What you are asked to do: All lines from the one containing "The same reaction" through the final line of the entries are to be written out verbatim; no other line is to be included.

Start of Entries supplied

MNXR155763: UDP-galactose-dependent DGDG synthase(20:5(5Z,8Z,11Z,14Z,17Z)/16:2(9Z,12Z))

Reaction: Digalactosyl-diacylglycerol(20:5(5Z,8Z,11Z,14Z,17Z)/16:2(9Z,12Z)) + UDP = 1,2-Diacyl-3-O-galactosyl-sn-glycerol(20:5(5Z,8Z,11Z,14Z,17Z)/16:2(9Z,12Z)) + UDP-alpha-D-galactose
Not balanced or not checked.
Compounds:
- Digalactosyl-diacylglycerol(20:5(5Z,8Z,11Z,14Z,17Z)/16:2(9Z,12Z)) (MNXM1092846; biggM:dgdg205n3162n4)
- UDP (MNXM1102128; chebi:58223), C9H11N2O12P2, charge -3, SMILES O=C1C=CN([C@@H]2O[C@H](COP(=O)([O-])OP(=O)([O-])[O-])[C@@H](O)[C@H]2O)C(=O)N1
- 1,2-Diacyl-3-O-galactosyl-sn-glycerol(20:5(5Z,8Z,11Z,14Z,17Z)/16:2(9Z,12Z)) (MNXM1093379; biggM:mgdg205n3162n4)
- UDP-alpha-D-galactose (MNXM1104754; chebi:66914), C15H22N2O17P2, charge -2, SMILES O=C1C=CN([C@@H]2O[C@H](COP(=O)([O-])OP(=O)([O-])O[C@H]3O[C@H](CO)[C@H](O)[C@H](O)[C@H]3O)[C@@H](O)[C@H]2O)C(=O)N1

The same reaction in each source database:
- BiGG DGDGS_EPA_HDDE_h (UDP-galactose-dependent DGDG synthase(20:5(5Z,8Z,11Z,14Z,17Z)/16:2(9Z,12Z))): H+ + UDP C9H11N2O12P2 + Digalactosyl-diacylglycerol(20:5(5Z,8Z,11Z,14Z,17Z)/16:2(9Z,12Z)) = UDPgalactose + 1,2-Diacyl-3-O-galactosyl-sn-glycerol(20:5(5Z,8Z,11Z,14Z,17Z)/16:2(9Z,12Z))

End of Entries supplied

Problem solution:
The same reaction in each source database:
- BiGG DGDGS_EPA_HDDE_h (UDP-galactose-dependent DGDG synthase(20:5(5Z,8Z,11Z,14Z,17Z)/16:2(9Z,12Z))): H+ + UDP C9H11N2O12P2 + Digalactosyl-diacylglycerol(20:5(5Z,8Z,11Z,14Z,17Z)/16:2(9Z,12Z)) = UDPgalactose + 1,2-Diacyl-3-O-galactosyl-sn-glycerol(20:5(5Z,8Z,11Z,14Z,17Z)/16:2(9Z,12Z))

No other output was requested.